__Exercise objective__
Copy each line of the data below in which the word "transcription" can be found.

Data entries:

Flavonoid biosynthesis in Citrus sinensis (Sweet orange) (Citrus aurantium var. sinensis)

Class: Secondary metabolite biosynthesis

Member: Chalcone--flavanone isomerase, gene CHI, UniProt Q9ZWR1, EC 5.5.1.6
  a chalcone = a flavanone.
  Function: Catalyzes the intramolecular cyclization of bicyclic chalcones into tricyclic (S)-flavanones. Responsible for the isomerization of 4,2',4',6'-tetrahydroxychalcone (also termed chalcone) into naringenin (By similarity).
Member: Chalcone synthase 1, gene CHS1, UniProt Q9XJ58, EC 2.3.1.74
  (E)-4-coumaroyl-CoA + 3 malonyl-CoA + 3 H(+) = 2',4,4',6'-tetrahydroxychalcone + 3 CO2 + 4 CoA [RHEA:11128]
Member: Chalcone synthase 2, gene CHS2, UniProt Q9XJ57, EC 2.3.1.74
  (E)-4-coumaroyl-CoA + 3 malonyl-CoA + 3 H(+) = 2',4,4',6'-tetrahydroxychalcone + 3 CO2 + 4 CoA [RHEA:11128]
  Function: The primary product of this enzyme is 4,2',4',6'-tetrahydroxychalcone (also termed naringenin-chalcone or chalcone) which can under specific conditions spontaneously isomerize into naringenin.
  Function: Acyltransferase; part of the gene cluster that mediates the biosynthesis of squalestatin S1 (SQS1, also known as zaragozic acid A), a heavily oxidized fungal polyketide that offers potent cholesterol lowering activity by targeting squalene synthase (SS) (PubMed:27056201). SQS1 is composed of a 2,8-dioxobicyclic[3.2.1]octane-3,4,5-tricarboxyclic acid core that is connected to two lipophilic polyketide arms (PubMed:27056201). These initial steps feature the priming of an unusual benzoic acid starter unit onto the highly reducing polyketide synthase pks2, followed by oxaloacetate extension and product release to generate a tricarboxylic acid containing product (By similarity). The phenylalanine ammonia lyase (PAL) M7 and the acyl-CoA ligase M9 are involved in transforming phenylalanine into benzoyl-CoA (By similarity). The citrate synthase-like protein R3 is involved in connecting the C-alpha-carbons of the hexaketide chain and oxaloacetate to afford the tricarboxylic acid unit (By similarity). The potential hydrolytic enzymes, M8 and M10, are in close proximity to pks2 and may participate in product release (By similarity). On the other side, the tetraketide arm is synthesized by a the squalestatin tetraketide synthase pks1 and enzymatically esterified to the core in the last biosynthetic step, by the acetyltransferase M4 (PubMed:11251290, PubMed:15489970, PubMed:28106181). The biosynthesis of the tetraketide must involve 3 rounds of chain extension (PubMed:11251290, PubMed:15489970, PubMed:28106181). After the first and second rounds methyl-transfer occurs, and in all rounds of extension the ketoreductase and dehydratase are active (PubMed:11251290, PubMed:15489970, PubMed:28106181). The enoyl reductase and C-MeT of pks1 are not active in the final round of extension (PubMed:11251290, PubMed:15489970, PubMed:28106181). The acetyltransferase M4 appears to have a broad substrate selectivity for its acyl CoA substrate, allowing the in vitro synthesis of novel squalestatins (Probable). The biosynthesis of SQS1 requires several oxidative steps likely performed by oxidoreductases M1, R1 and R2 (Probable). Finally, in support of the identification of the cluster as being responsible for SQS1 production, the cluster contains a gene encoding a putative squalene synthase (SS) R6, suggesting a likely mechanism for self-resistance (Probable).
  Evidence for the pathway: experimental (PMID:27056201)
Member: Phenylalanine ammonia-lyase, gene M7, UniProt A0A3G1DJK5, EC 4.3.1.24
  L-phenylalanine = (E)-cinnamate + NH4(+) [RHEA:21384]
  Location: Cytoplasm
  Evidence for the pathway: curator inference (PMID:27056201)
Member: Probable carboxylesterase M8, gene M8, UniProt A0A3G1DJF0, EC 3.1.1.1
  a carboxylic ester + H2O = an alcohol + a carboxylate + H(+) [RHEA:21164]
  Function: Probable carboxylesterase; part of the gene cluster that mediates the biosynthesis of squalestatin S1 (SQS1, also known as zaragozic acid A), a heavily oxidized fungal polyketide that offers potent cholesterol lowering activity by targeting squalene synthase (SS) (PubMed:27056201). SQS1 is composed of a 2,8-dioxobicyclic[3.2.1]octane-3,4,5-tricarboxyclic acid core that is connected to two lipophilic polyketide arms (PubMed:27056201). These initial steps feature the priming of an unusual benzoic acid starter unit onto the highly reducing polyketide synthase pks2, followed by oxaloacetate extension and product release to generate a tricarboxylic acid containing product (By similarity). The phenylalanine ammonia lyase (PAL) M7 and the acyl-CoA ligase M9 are involved in transforming phenylalanine into benzoyl-CoA (By similarity). The citrate synthase-like protein R3 is involved in connecting the C-alpha-carbons of the hexaketide chain and oxaloacetate to afford the tricarboxylic acid unit (By similarity). The potential hydrolytic enzymes, M8 and M10, are in close proximity to pks2 and may participate in product release (By similarity). On the other side, the tetraketide arm is synthesized by a the squalestatin tetraketide synthase pks1 and enzymatically esterified to the core in the last biosynthetic step, by the acetyltransferase M4 (PubMed:11251290, PubMed:15489970, PubMed:28106181). The biosynthesis of the tetraketide must involve 3 rounds of chain extension (PubMed:11251290, PubMed:15489970, PubMed:28106181). After the first and second rounds methyl-transfer occurs, and in all rounds of extension the ketoreductase and dehydratase are active (PubMed:11251290, PubMed:15489970, PubMed:28106181). The enoyl reductase and C-MeT of pks1 are not active in the final round of extension (PubMed:11251290, PubMed:15489970, PubMed:28106181). The acetyltransferase M4 appears to have a broad substrate selectivity for its acyl CoA substrate, allowing the in vitro synthesis of novel squalestatins (Probable). The biosynthesis of SQS1 requires several oxidative steps likely performed by oxidoreductases M1, R1 and R2 (Probable). Finally, in support of the identification of the cluster as being responsible for SQS1 production, the cluster contains a gene encoding a putative squalene synthase (SS) R6, suggesting a likely mechanism for self-resistance (Probable).
  Evidence for the pathway: curator inference (PMID:27056201)
Member: Acyl-CoA ligase M9, gene M9, UniProt A0A3G1DJF8, EC 6.2.1.-
Relations of Homo sapiens MBOAT2 in Comparative Toxicogenomics Database, through Pathway Commons
Pathway Commons computed the links between genes from records about chemicals. Many just mean that two genes share a chemical or a treatment in the cited papers.

MBOAT2 has its expression controlled by TGFB1 [PMID 30165855].
MBOAT2 is affected by 17beta-estradiol [PMID 30165855]; 17beta-hydroxy-5alpha-androstan-3-one [PMID 29581250]; FR900359 [PMID 37730182]; N(alpha)-methyl-L-tryptophan [PMID 31054353]; afimoxifene [PMID 21233418]; aflatoxin B1 [PMID 27153756, 30157460]; all-trans-retinoic acid [PMID 33167477]; aristolochic acid A [PMID 33212167]; benzo[a]pyrene [PMID 27901495]; bisphenol A [PMID 31601247]; diethylstilbestrol [PMID 36621641]; doxorubicin [PMID 29803840]; estrogen [PMID 21233418]; fulvestrant [PMID 31601247]; hydroquinone [PMID 31256213]; isotretinoin [PMID 20436886]; methylparaben [PMID 31745603]; nickel atom [PMID 24768652]; sunitinib [PMID 31533062]; valproic acid [PMID 23179753, 29154799].
Targets of SOK2
Saccharomyces cerevisiae S288C, Saccharomyces Genome Database

Regulator gene: YMR016C, Sok2p

Repressed targets (1):
- FLO11 (YIR019C), Flo11p: nucleic acid binding, pseudohyphal growth
Reaction: ATP + Indolebutyric acid + Asparagine <-> Diphosphate + AMP + (Indol-3-yl)butanoyl-asparagine (SABIO-RK)

Arabidopsis thaliana: Acid--amino-acid ligases (peptide synthases) (EC 6.3.2), GH3.1 (O82333). Source: Arabidopsis thaliana GH3.15 acyl acid amido synthetase has a highly specific substrate preference for the auxin precursor indole-3-butyric acid (PMID 29462792).
  Indolebutyric acid + ATP + Asparagine => AMP + Diphosphate + (Indol-3-yl)butanoyl-asparagine; cofactor Mg2+; rate law Michaelis-Menten; recombinant; concentration(ATP) 0.001 M, Km(Indolebutyric acid) 0.017 ± 0.0125 M, concentration(Asparagine) 0.01 M, kcat/Km(Indolebutyric acid) 17 M^-1 s^-1, kcat 0.2833 ± 0.3333 s^-1, concentration(Mg2+) 0.003 M, concentration(Indolebutyric acid) 0 to 0.01 M
Regulon: T-box(Met) regulon
Species: Clostridium hiranonis DSM 13275
Database: RegPrecise 3
Biological process: Amino acid metabolism
Effector: Met-tRNA
Regulator family: RF00230
Regulog: T-box(Met) - Clostridiaceae
Regulator type: RNA regulatory element
Size: 1 genes in 1 operons
Method: comparative genomics reconstruction; positions are relative to the first gene's start codon

Regulated operons:
Operon metS
  Element: TAAAAGCGATGAAGA... at -288 (score 111.1)
  metS (CLOHIR_01636): Methionyl-tRNA synthetase (EC 6.1.1.10)
Target: RAPGEFL1
Organism: Homo sapiens
Identifier: Q9UHV5
Protein name: Rap guanine nucleotide exchange factor-like 1

Regulation collected from pathway and interaction resources:
1. E2F4 (Transcription factor E2F4) regulates transcription of RAPGEFL1 [HTRIdb; PMID 17531812]
2. MYC (Myc proto-oncogene protein) regulates transcription of RAPGEFL1 [HTRIdb; PMID 18414489]

Intercellular roles and location: intracellular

__Exercise answer__
1. E2F4 (Transcription factor E2F4) regulates transcription of RAPGEFL1 [HTRIdb; PMID 17531812]
2. MYC (Myc proto-oncogene protein) regulates transcription of RAPGEFL1 [HTRIdb; PMID 18414489]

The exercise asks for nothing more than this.